TASK TO COMPLETE ▸ Look through the data below and extract, unchanged, the lines from the one that contains "102230377: type-4 ice-structuring" to the one that contains "acsl1a (102228381): long-chain-fatty-acid--CoA", both included.

EXCERPTED RECORDS ▸

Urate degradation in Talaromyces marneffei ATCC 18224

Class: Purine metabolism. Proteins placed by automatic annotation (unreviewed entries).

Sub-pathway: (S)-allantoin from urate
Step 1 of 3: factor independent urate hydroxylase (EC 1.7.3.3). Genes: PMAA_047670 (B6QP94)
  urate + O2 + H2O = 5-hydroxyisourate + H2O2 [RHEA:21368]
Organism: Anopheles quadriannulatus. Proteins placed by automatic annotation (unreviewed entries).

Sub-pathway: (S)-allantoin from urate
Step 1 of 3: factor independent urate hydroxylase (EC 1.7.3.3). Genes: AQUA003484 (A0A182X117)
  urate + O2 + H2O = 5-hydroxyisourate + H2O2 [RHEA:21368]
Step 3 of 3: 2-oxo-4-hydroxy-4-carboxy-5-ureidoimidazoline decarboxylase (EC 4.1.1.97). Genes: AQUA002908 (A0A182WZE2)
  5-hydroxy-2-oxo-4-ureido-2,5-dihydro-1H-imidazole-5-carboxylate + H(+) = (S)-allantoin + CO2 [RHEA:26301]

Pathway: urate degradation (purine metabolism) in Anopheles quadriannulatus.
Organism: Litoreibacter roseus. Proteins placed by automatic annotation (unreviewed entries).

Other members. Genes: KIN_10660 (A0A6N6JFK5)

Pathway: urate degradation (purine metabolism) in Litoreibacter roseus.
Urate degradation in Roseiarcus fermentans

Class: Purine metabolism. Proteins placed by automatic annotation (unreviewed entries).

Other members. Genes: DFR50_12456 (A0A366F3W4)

==

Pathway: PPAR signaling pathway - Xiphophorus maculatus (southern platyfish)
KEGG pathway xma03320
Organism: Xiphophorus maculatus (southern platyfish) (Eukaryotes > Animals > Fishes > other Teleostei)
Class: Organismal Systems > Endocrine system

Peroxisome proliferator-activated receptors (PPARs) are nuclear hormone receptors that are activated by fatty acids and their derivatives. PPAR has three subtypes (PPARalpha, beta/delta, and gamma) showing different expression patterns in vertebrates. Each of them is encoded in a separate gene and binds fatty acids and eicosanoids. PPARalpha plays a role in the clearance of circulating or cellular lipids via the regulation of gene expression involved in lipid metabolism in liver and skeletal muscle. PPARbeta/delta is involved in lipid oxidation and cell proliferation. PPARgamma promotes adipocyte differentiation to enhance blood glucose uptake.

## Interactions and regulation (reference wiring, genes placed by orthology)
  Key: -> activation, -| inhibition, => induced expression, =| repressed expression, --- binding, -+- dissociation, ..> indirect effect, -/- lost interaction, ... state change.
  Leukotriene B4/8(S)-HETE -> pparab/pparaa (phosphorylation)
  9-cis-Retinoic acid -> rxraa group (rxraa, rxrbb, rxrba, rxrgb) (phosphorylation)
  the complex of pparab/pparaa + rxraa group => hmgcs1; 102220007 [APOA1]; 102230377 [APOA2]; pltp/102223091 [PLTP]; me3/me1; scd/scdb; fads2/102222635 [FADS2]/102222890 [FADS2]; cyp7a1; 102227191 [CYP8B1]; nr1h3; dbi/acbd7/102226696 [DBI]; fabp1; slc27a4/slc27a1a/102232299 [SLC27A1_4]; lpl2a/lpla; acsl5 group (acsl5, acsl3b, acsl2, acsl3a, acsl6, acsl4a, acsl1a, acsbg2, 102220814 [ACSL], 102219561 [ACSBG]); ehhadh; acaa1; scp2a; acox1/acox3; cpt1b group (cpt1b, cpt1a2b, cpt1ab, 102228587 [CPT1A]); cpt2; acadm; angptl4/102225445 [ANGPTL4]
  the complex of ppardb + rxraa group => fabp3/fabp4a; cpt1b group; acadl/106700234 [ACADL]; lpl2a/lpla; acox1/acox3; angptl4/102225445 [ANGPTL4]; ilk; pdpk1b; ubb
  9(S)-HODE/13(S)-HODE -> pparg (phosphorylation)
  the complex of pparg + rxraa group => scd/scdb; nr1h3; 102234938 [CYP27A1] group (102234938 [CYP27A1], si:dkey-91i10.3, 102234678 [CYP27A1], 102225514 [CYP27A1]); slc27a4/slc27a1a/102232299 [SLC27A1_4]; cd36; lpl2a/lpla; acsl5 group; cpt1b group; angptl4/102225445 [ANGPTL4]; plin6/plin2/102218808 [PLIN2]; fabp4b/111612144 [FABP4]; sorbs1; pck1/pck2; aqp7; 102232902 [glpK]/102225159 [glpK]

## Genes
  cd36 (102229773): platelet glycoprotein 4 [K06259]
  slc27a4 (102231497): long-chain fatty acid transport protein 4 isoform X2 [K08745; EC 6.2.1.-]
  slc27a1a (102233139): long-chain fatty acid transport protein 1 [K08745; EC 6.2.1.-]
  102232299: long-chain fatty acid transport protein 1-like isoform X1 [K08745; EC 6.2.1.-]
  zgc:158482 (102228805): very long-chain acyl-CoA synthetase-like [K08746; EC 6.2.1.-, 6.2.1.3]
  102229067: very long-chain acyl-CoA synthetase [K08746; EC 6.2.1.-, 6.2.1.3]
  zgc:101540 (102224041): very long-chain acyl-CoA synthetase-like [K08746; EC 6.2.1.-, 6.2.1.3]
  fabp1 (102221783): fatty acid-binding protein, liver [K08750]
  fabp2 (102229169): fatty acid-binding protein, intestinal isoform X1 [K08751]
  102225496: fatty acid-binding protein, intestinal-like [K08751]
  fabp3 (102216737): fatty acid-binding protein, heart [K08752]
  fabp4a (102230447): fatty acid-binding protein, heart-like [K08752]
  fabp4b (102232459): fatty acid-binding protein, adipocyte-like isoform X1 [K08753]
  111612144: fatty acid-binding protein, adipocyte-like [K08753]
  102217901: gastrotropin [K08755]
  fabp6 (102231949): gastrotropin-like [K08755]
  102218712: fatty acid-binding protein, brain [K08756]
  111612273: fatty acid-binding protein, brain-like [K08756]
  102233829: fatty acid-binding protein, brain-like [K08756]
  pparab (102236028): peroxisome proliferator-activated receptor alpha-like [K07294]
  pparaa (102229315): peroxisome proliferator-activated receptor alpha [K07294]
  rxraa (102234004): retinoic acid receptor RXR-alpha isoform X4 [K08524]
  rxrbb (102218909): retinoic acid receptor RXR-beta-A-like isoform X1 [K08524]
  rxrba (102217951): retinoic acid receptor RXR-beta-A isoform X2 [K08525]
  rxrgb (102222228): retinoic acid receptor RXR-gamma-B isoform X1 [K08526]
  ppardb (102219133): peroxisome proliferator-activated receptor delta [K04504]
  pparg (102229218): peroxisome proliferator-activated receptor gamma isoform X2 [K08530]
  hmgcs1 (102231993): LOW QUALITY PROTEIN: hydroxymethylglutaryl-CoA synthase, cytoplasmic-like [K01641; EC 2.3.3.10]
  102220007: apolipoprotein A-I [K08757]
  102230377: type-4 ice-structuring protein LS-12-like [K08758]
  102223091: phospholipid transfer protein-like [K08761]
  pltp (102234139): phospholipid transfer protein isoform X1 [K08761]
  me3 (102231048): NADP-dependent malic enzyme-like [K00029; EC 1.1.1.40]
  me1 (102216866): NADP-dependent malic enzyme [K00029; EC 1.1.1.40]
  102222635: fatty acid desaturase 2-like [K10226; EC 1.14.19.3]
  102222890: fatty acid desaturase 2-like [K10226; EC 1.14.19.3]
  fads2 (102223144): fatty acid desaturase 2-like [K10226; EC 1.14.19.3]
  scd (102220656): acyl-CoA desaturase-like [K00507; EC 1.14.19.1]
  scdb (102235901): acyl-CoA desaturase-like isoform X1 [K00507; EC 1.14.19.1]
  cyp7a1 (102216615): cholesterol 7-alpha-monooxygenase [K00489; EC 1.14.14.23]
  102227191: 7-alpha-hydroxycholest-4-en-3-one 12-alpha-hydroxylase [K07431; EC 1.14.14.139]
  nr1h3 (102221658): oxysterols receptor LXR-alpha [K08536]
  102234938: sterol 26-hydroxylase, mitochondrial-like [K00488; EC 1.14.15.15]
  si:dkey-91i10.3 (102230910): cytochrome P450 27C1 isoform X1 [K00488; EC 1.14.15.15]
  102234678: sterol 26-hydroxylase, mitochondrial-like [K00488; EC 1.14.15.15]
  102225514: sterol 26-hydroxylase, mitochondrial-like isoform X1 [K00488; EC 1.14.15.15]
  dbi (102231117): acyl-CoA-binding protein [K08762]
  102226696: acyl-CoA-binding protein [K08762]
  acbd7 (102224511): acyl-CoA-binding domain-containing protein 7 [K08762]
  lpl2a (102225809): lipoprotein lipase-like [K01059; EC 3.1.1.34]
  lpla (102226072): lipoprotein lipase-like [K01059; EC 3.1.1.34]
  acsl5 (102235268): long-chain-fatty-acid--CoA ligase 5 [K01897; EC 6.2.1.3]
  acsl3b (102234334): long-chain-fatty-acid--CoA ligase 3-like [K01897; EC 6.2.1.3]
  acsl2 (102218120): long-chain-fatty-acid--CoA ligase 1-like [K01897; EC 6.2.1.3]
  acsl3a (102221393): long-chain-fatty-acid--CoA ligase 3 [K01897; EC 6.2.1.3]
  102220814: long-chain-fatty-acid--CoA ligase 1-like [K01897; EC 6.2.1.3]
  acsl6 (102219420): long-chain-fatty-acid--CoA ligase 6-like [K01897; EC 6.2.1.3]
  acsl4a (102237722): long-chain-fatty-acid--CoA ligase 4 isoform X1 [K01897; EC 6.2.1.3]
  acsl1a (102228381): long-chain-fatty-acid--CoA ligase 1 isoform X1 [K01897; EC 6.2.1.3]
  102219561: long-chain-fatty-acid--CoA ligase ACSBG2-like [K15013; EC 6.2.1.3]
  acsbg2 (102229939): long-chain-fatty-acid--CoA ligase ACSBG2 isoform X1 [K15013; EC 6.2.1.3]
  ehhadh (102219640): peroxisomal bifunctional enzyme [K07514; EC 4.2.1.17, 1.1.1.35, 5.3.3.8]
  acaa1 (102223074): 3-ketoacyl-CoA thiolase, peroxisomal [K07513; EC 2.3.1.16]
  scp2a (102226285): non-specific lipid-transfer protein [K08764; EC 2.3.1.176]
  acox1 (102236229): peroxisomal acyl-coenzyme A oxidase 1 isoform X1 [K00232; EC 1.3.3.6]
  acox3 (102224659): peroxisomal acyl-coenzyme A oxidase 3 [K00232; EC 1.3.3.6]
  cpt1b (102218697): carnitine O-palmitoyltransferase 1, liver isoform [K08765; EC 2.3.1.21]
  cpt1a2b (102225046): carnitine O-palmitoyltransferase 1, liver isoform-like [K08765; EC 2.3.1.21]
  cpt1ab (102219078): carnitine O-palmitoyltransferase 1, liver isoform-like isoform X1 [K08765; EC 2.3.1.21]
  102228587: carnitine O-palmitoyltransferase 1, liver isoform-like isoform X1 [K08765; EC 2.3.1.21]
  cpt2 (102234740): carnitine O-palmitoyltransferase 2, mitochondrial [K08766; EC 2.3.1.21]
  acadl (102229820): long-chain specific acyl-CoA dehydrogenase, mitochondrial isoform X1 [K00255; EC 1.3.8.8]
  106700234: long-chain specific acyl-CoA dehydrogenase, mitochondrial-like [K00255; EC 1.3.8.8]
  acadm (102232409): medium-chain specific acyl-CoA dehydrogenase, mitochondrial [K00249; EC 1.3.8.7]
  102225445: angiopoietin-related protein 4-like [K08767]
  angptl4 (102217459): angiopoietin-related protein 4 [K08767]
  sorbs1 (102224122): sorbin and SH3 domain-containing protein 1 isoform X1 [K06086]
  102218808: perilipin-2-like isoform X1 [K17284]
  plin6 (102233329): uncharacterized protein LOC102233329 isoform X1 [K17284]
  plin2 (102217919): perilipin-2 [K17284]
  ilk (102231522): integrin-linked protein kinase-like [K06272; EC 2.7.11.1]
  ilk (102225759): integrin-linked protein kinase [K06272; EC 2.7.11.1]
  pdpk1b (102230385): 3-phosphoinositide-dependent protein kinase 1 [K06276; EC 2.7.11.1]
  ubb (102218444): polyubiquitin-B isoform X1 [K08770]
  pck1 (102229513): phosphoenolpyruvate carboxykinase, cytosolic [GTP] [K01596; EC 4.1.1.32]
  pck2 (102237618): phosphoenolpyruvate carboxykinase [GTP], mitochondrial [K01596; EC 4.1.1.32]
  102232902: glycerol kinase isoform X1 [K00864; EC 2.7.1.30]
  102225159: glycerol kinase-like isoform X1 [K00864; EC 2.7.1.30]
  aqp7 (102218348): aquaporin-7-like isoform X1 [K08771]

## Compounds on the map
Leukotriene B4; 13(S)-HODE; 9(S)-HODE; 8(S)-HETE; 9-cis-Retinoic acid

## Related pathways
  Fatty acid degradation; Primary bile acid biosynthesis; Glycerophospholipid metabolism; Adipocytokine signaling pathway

* * *

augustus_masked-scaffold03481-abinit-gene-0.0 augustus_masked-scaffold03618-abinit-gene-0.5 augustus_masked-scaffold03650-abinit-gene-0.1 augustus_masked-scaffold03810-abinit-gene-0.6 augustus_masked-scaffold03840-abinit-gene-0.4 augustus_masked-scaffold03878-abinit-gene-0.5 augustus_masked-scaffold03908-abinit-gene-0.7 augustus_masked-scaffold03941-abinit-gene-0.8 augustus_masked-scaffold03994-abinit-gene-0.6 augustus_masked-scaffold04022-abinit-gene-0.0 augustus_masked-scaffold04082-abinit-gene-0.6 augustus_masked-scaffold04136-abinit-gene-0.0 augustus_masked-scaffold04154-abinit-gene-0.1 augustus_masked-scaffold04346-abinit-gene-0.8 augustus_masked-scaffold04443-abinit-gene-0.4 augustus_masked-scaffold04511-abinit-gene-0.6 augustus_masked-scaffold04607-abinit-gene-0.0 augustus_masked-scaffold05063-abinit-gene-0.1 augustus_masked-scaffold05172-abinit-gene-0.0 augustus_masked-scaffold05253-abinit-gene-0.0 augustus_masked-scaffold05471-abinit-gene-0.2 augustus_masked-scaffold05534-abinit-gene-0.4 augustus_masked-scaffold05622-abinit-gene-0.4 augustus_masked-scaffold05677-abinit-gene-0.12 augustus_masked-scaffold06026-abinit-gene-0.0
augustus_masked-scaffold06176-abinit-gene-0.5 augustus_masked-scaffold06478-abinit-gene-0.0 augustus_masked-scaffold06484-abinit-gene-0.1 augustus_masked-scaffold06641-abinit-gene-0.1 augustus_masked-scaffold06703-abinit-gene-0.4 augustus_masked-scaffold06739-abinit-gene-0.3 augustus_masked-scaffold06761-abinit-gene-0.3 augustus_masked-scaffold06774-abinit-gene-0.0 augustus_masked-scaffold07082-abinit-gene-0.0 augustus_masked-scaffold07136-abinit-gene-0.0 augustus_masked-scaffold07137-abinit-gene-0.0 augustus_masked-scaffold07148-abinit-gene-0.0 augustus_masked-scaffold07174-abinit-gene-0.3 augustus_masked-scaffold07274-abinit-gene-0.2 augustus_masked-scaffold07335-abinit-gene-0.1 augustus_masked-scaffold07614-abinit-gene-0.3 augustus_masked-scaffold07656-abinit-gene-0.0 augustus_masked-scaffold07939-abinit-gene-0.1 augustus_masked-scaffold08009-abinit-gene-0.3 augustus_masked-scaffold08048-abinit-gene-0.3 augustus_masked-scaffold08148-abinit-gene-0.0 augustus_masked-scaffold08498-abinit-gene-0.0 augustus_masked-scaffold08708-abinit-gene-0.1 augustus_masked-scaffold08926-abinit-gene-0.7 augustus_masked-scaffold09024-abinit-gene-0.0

RESPONSE ▸
  102230377: type-4 ice-structuring protein LS-12-like [K08758]
  102223091: phospholipid transfer protein-like [K08761]
  pltp (102234139): phospholipid transfer protein isoform X1 [K08761]
  me3 (102231048): NADP-dependent malic enzyme-like [K00029; EC 1.1.1.40]
  me1 (102216866): NADP-dependent malic enzyme [K00029; EC 1.1.1.40]
  102222635: fatty acid desaturase 2-like [K10226; EC 1.14.19.3]
  102222890: fatty acid desaturase 2-like [K10226; EC 1.14.19.3]
  fads2 (102223144): fatty acid desaturase 2-like [K10226; EC 1.14.19.3]
  scd (102220656): acyl-CoA desaturase-like [K00507; EC 1.14.19.1]
  scdb (102235901): acyl-CoA desaturase-like isoform X1 [K00507; EC 1.14.19.1]
  cyp7a1 (102216615): cholesterol 7-alpha-monooxygenase [K00489; EC 1.14.14.23]
  102227191: 7-alpha-hydroxycholest-4-en-3-one 12-alpha-hydroxylase [K07431; EC 1.14.14.139]
  nr1h3 (102221658): oxysterols receptor LXR-alpha [K08536]
  102234938: sterol 26-hydroxylase, mitochondrial-like [K00488; EC 1.14.15.15]
  si:dkey-91i10.3 (102230910): cytochrome P450 27C1 isoform X1 [K00488; EC 1.14.15.15]
  102234678: sterol 26-hydroxylase, mitochondrial-like [K00488; EC 1.14.15.15]
  102225514: sterol 26-hydroxylase, mitochondrial-like isoform X1 [K00488; EC 1.14.15.15]
  dbi (102231117): acyl-CoA-binding protein [K08762]
  102226696: acyl-CoA-binding protein [K08762]
  acbd7 (102224511): acyl-CoA-binding domain-containing protein 7 [K08762]
  lpl2a (102225809): lipoprotein lipase-like [K01059; EC 3.1.1.34]
  lpla (102226072): lipoprotein lipase-like [K01059; EC 3.1.1.34]
  acsl5 (102235268): long-chain-fatty-acid--CoA ligase 5 [K01897; EC 6.2.1.3]
  acsl3b (102234334): long-chain-fatty-acid--CoA ligase 3-like [K01897; EC 6.2.1.3]
  acsl2 (102218120): long-chain-fatty-acid--CoA ligase 1-like [K01897; EC 6.2.1.3]
  acsl3a (102221393): long-chain-fatty-acid--CoA ligase 3 [K01897; EC 6.2.1.3]
  102220814: long-chain-fatty-acid--CoA ligase 1-like [K01897; EC 6.2.1.3]
  acsl6 (102219420): long-chain-fatty-acid--CoA ligase 6-like [K01897; EC 6.2.1.3]
  acsl4a (102237722): long-chain-fatty-acid--CoA ligase 4 isoform X1 [K01897; EC 6.2.1.3]
  acsl1a (102228381): long-chain-fatty-acid--CoA ligase 1 isoform X1 [K01897; EC 6.2.1.3]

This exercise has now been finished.